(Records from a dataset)
Source: Rummagene, which extracts columns of genes from supplementary tables. Genes are given as human symbols even where the study used another organism, and not in the table's order.

Genes (12): ADCY5 CCND2 CDKAL1 CDKN2B CMIP ESR1 GCKR MAP3K15 MTNR1B NEDD1 PCSK1 TCF7L2
Column: 41588_2023_Article_1607.nxml-Table_1-Nearest_genes; 41588_2023_1607_MOESM2_ESM.xlsx-sT1_GDM_top_hits-Unnamed_7; 41588_2023_1607_MOESM2_ESM.xlsx-sT3_GWAS_replication-Unnamed_5; 41588_2023_1607_MOESM2_ESM.xlsx-sT26_Comparison_of_T2D_effect_s-Unnamed_2

Genes (9): ADCY5 CCND2 CDKAL1 CMIP ESR1 GCKR MAP3K15 MTNR1B TCF7L2
Column: 41588_2023_1607_MOESM2_ESM.xlsx-sT1_GDM_top_hits-Unnamed_14

Genes (78): ABCA1 ABCG1 ABHD1 ADCY5 ANKRD49 ATRAID BABAM2 BKGD CAD CAST CCND2 CD14 CDKAL1 CEP295 CGREF1 CMIP CREB5 CWC15 DEUP1 EFHD2 EIF2B4 ELL2 ERAP2 FAT3 FNDC4 FXN G6PC2 GCKR GLRX GPN1 GPR150 GPR83 GTF3C2 HEPHL1 IFNA10 IFNA14 IFNA2 IFNE IFT172 KHK KLF11 KRTCAP3 LILRB4 LIX1 LNPEP MBOAT1 MCTP1 MED17 MRE11 MRPL33 MYLIP MYLK NRBP1 PANX1 PCSK1 PLD3 PLXNA1 PPM1G RBKS RIOK2 SEC22A SLC36A4 SLC4A1AP SLC5A6 SMCO4 SNX17 SPATA31H1 SREBF1 STARD10 SUPT7L TAF1D TCF7L2 TNFSF13B TPI1 TRIM54 VSTM5 ZNF512 ZNF513
Column: 41588_2023_1607_MOESM2_ESM.xlsx-sT6_SNP2Gene_eQTL-Unnamed_3; 41588_2023_1607_MOESM2_ESM.xlsx-sT6_SNP2Gene_eQTL-Unnamed_4

Genes (27): ADCY5 ARAP1 ATP5F1E CAMK1D CCND2 CDKAL1 CDKN1C CDKN2B CMIP DUSP9 ESR1 FTO GCKR GPSM1 HNF1A HNF4A IGF2BP2 IRS1 MAP3K15 MTNR1B NEDD1 NEUROG3 PCSK1 PPARG SLC30A8 TCF7L2 UBE2E2
Column: 41588_2023_1607_MOESM2_ESM.xlsx-sT11_metQTL_annot-Unnamed_3

Genes (96): ABCB11 ABLIM1 ADCY5 ALK AMOTL1 B3GALT1 BKGD CAD CAST CDKAL1 CDKN2B CEP295 CERS6 CHORDC1 CRACR2A DEUP1 DHRS9 DYRK4 ELAVL2 ELL2 ENDOD1 ERAP1 ERAP2 ESR1 FAT3 FOSL2 G6PC2 GAN GCKR GLRX GPR150 GPR83 GTF3C2 HABP2 HACD2 HDGFL1 HEPHL1 HSBP1 IFNA14 IFNA5 IFNE IFNW1 IYD IZUMO1R KDM4E KHK LIX1 LRP2 MAPRE3 MBTPS1 MPV17 MRPL33 MTMR2 MTNR1B MXI1 MYCT1 NOSTRIN NRBP1 OSGIN1 OST4 PARP11 PCSK1 PDCD4 PLB1 PLCG2 PPP1CB PREB PRL PRMT8 RFESD RGMB RHOBTB3 RIOK2 SCN7A SCN9A SEMA5B SESN3 SLC36A4 SMC3 SMCO4 SMNDC1 SOX4 SPATA9 SPC25 SPDYA SYNE1 TCF7L2 TECTB TIGAR TMEM214 TRMT61B TSPAN9 TTC21B VIP XIRP2 ZNF512
Column: 41588_2023_1607_MOESM2_ESM.xlsx-sT12_SNP2Gene_Chromatin_Interac-Unnamed_9

Genes (26): ADCY5 CCND2 CDKAL1 CRY2 ESR1 FBRSL1 FCHSD2 FOXA2 FTO GCK GCKR GLIS3 HHEX IGF2BP2 JAZF1 KCNQ1 MAP3K15 MTNR1B NFATC2 P2RX4 PAPOLG PCSK1 RFX6 SLC30A8 TCF7L2 TENT5C
Column: 41588_2023_1607_MOESM2_ESM.xlsx-sT17_Annotated_lead_variants_an-Unnamed_7

Genes (26): ADCY5 CCND2 CDKAL1 CRY2 ESR1 FBRSL1 FCHSD2 FTO GCK GCKR GLIS3 HHEX IGF2BP2 JAZF1 KCNQ1 MAP3K15 MTNR1B NFATC2 P2RX4 PAPOLG PCSK1 RFX6 SLC30A8 SPC25 TCF7L2 TENT5C
Column: 41588_2023_1607_MOESM2_ESM.xlsx-sT17_Annotated_lead_variants_an-Unnamed_13

Genes (26): ADCY5 ARAP1 ATP5F1E CAMK1D CCND2 CDKAL1 CDKN1C CDKN2B CMIP DUSP9 ESR1 FTO GCKR GPSM1 HNF4A IGF2BP2 IRS1 MAP3K15 MTNR1B NEDD1 NEUROG3 PCSK1 PPARG SLC30A8 TCF7L2 UBE2E2
Column: 41588_2023_1607_MOESM2_ESM.xlsx-sT27_Shared_variants_analysis_G-Unnamed_4

Genes (22): ADCY5 ARAP1 ATP5F1E CAMK1D CCND2 CDKAL1 CDKN1C CDKN2B CMIP ESR1 FTO GCKR GPSM1 IGF2BP2 IRS1 MTNR1B NEDD1 NEUROG3 PCSK1 PPARG SLC30A8 TCF7L2
Column: 41588_2023_1607_MOESM2_ESM.xlsx-sT28_Shared_variants_by_sex-Unnamed_4

Genes (52): ABO ADCY5 APOE ARAP1 ATP5F1E CCND2 CDC123 CDKAL1 COBLL1 CRY2 CTRB2 DUSP9 ESR1 FAM185A FBRSL1 FCHSD2 FOXA2 FOXR2 FTO GCK GCKR GLIS3 GNPDA2 HHEX HMGA2 HNF1A HNF4A IGF2BP2 IRS1 JAZF1 KCNJ11 KCNQ1 MAP3K15 MTNR1B NEUROG3 NFATC2 NKX6-3 P2RX4 PAPOLG PCSK1 PPARG RFX6 RREB1 SLC30A8 SPIN4 SUGP1 TCF7L2 TENT5C THADA UBE2E2 WFS1 ZZEF1
Column: 41588_2023_1607_MOESM2_ESM.xlsx-sT30_Shared_variants_analysis_o-Unnamed_4

Paper: PMC10937370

**Task item:** Put down each entry again, unchanged and complete.

**Answer space:**
Source: Rummagene, which extracts columns of genes from supplementary tables. Genes are given as human symbols even where the study used another organism, and not in the table's order.

Genes (12): ADCY5 CCND2 CDKAL1 CDKN2B CMIP ESR1 GCKR MAP3K15 MTNR1B NEDD1 PCSK1 TCF7L2
Column: 41588_2023_Article_1607.nxml-Table_1-Nearest_genes; 41588_2023_1607_MOESM2_ESM.xlsx-sT1_GDM_top_hits-Unnamed_7; 41588_2023_1607_MOESM2_ESM.xlsx-sT3_GWAS_replication-Unnamed_5; 41588_2023_1607_MOESM2_ESM.xlsx-sT26_Comparison_of_T2D_effect_s-Unnamed_2

Genes (9): ADCY5 CCND2 CDKAL1 CMIP ESR1 GCKR MAP3K15 MTNR1B TCF7L2
Column: 41588_2023_1607_MOESM2_ESM.xlsx-sT1_GDM_top_hits-Unnamed_14

Genes (78): ABCA1 ABCG1 ABHD1 ADCY5 ANKRD49 ATRAID BABAM2 BKGD CAD CAST CCND2 CD14 CDKAL1 CEP295 CGREF1 CMIP CREB5 CWC15 DEUP1 EFHD2 EIF2B4 ELL2 ERAP2 FAT3 FNDC4 FXN G6PC2 GCKR GLRX GPN1 GPR150 GPR83 GTF3C2 HEPHL1 IFNA10 IFNA14 IFNA2 IFNE IFT172 KHK KLF11 KRTCAP3 LILRB4 LIX1 LNPEP MBOAT1 MCTP1 MED17 MRE11 MRPL33 MYLIP MYLK NRBP1 PANX1 PCSK1 PLD3 PLXNA1 PPM1G RBKS RIOK2 SEC22A SLC36A4 SLC4A1AP SLC5A6 SMCO4 SNX17 SPATA31H1 SREBF1 STARD10 SUPT7L TAF1D TCF7L2 TNFSF13B TPI1 TRIM54 VSTM5 ZNF512 ZNF513
Column: 41588_2023_1607_MOESM2_ESM.xlsx-sT6_SNP2Gene_eQTL-Unnamed_3; 41588_2023_1607_MOESM2_ESM.xlsx-sT6_SNP2Gene_eQTL-Unnamed_4

Genes (27): ADCY5 ARAP1 ATP5F1E CAMK1D CCND2 CDKAL1 CDKN1C CDKN2B CMIP DUSP9 ESR1 FTO GCKR GPSM1 HNF1A HNF4A IGF2BP2 IRS1 MAP3K15 MTNR1B NEDD1 NEUROG3 PCSK1 PPARG SLC30A8 TCF7L2 UBE2E2
Column: 41588_2023_1607_MOESM2_ESM.xlsx-sT11_metQTL_annot-Unnamed_3

Genes (96): ABCB11 ABLIM1 ADCY5 ALK AMOTL1 B3GALT1 BKGD CAD CAST CDKAL1 CDKN2B CEP295 CERS6 CHORDC1 CRACR2A DEUP1 DHRS9 DYRK4 ELAVL2 ELL2 ENDOD1 ERAP1 ERAP2 ESR1 FAT3 FOSL2 G6PC2 GAN GCKR GLRX GPR150 GPR83 GTF3C2 HABP2 HACD2 HDGFL1 HEPHL1 HSBP1 IFNA14 IFNA5 IFNE IFNW1 IYD IZUMO1R KDM4E KHK LIX1 LRP2 MAPRE3 MBTPS1 MPV17 MRPL33 MTMR2 MTNR1B MXI1 MYCT1 NOSTRIN NRBP1 OSGIN1 OST4 PARP11 PCSK1 PDCD4 PLB1 PLCG2 PPP1CB PREB PRL PRMT8 RFESD RGMB RHOBTB3 RIOK2 SCN7A SCN9A SEMA5B SESN3 SLC36A4 SMC3 SMCO4 SMNDC1 SOX4 SPATA9 SPC25 SPDYA SYNE1 TCF7L2 TECTB TIGAR TMEM214 TRMT61B TSPAN9 TTC21B VIP XIRP2 ZNF512
Column: 41588_2023_1607_MOESM2_ESM.xlsx-sT12_SNP2Gene_Chromatin_Interac-Unnamed_9

Genes (26): ADCY5 CCND2 CDKAL1 CRY2 ESR1 FBRSL1 FCHSD2 FOXA2 FTO GCK GCKR GLIS3 HHEX IGF2BP2 JAZF1 KCNQ1 MAP3K15 MTNR1B NFATC2 P2RX4 PAPOLG PCSK1 RFX6 SLC30A8 TCF7L2 TENT5C
Column: 41588_2023_1607_MOESM2_ESM.xlsx-sT17_Annotated_lead_variants_an-Unnamed_7

Genes (26): ADCY5 CCND2 CDKAL1 CRY2 ESR1 FBRSL1 FCHSD2 FTO GCK GCKR GLIS3 HHEX IGF2BP2 JAZF1 KCNQ1 MAP3K15 MTNR1B NFATC2 P2RX4 PAPOLG PCSK1 RFX6 SLC30A8 SPC25 TCF7L2 TENT5C
Column: 41588_2023_1607_MOESM2_ESM.xlsx-sT17_Annotated_lead_variants_an-Unnamed_13

Genes (26): ADCY5 ARAP1 ATP5F1E CAMK1D CCND2 CDKAL1 CDKN1C CDKN2B CMIP DUSP9 ESR1 FTO GCKR GPSM1 HNF4A IGF2BP2 IRS1 MAP3K15 MTNR1B NEDD1 NEUROG3 PCSK1 PPARG SLC30A8 TCF7L2 UBE2E2
Column: 41588_2023_1607_MOESM2_ESM.xlsx-sT27_Shared_variants_analysis_G-Unnamed_4

Genes (22): ADCY5 ARAP1 ATP5F1E CAMK1D CCND2 CDKAL1 CDKN1C CDKN2B CMIP ESR1 FTO GCKR GPSM1 IGF2BP2 IRS1 MTNR1B NEDD1 NEUROG3 PCSK1 PPARG SLC30A8 TCF7L2
Column: 41588_2023_1607_MOESM2_ESM.xlsx-sT28_Shared_variants_by_sex-Unnamed_4

Genes (52): ABO ADCY5 APOE ARAP1 ATP5F1E CCND2 CDC123 CDKAL1 COBLL1 CRY2 CTRB2 DUSP9 ESR1 FAM185A FBRSL1 FCHSD2 FOXA2 FOXR2 FTO GCK GCKR GLIS3 GNPDA2 HHEX HMGA2 HNF1A HNF4A IGF2BP2 IRS1 JAZF1 KCNJ11 KCNQ1 MAP3K15 MTNR1B NEUROG3 NFATC2 NKX6-3 P2RX4 PAPOLG PCSK1 PPARG RFX6 RREB1 SLC30A8 SPIN4 SUGP1 TCF7L2 TENT5C THADA UBE2E2 WFS1 ZZEF1
Column: 41588_2023_1607_MOESM2_ESM.xlsx-sT30_Shared_variants_analysis_o-Unnamed_4

Paper: PMC10937370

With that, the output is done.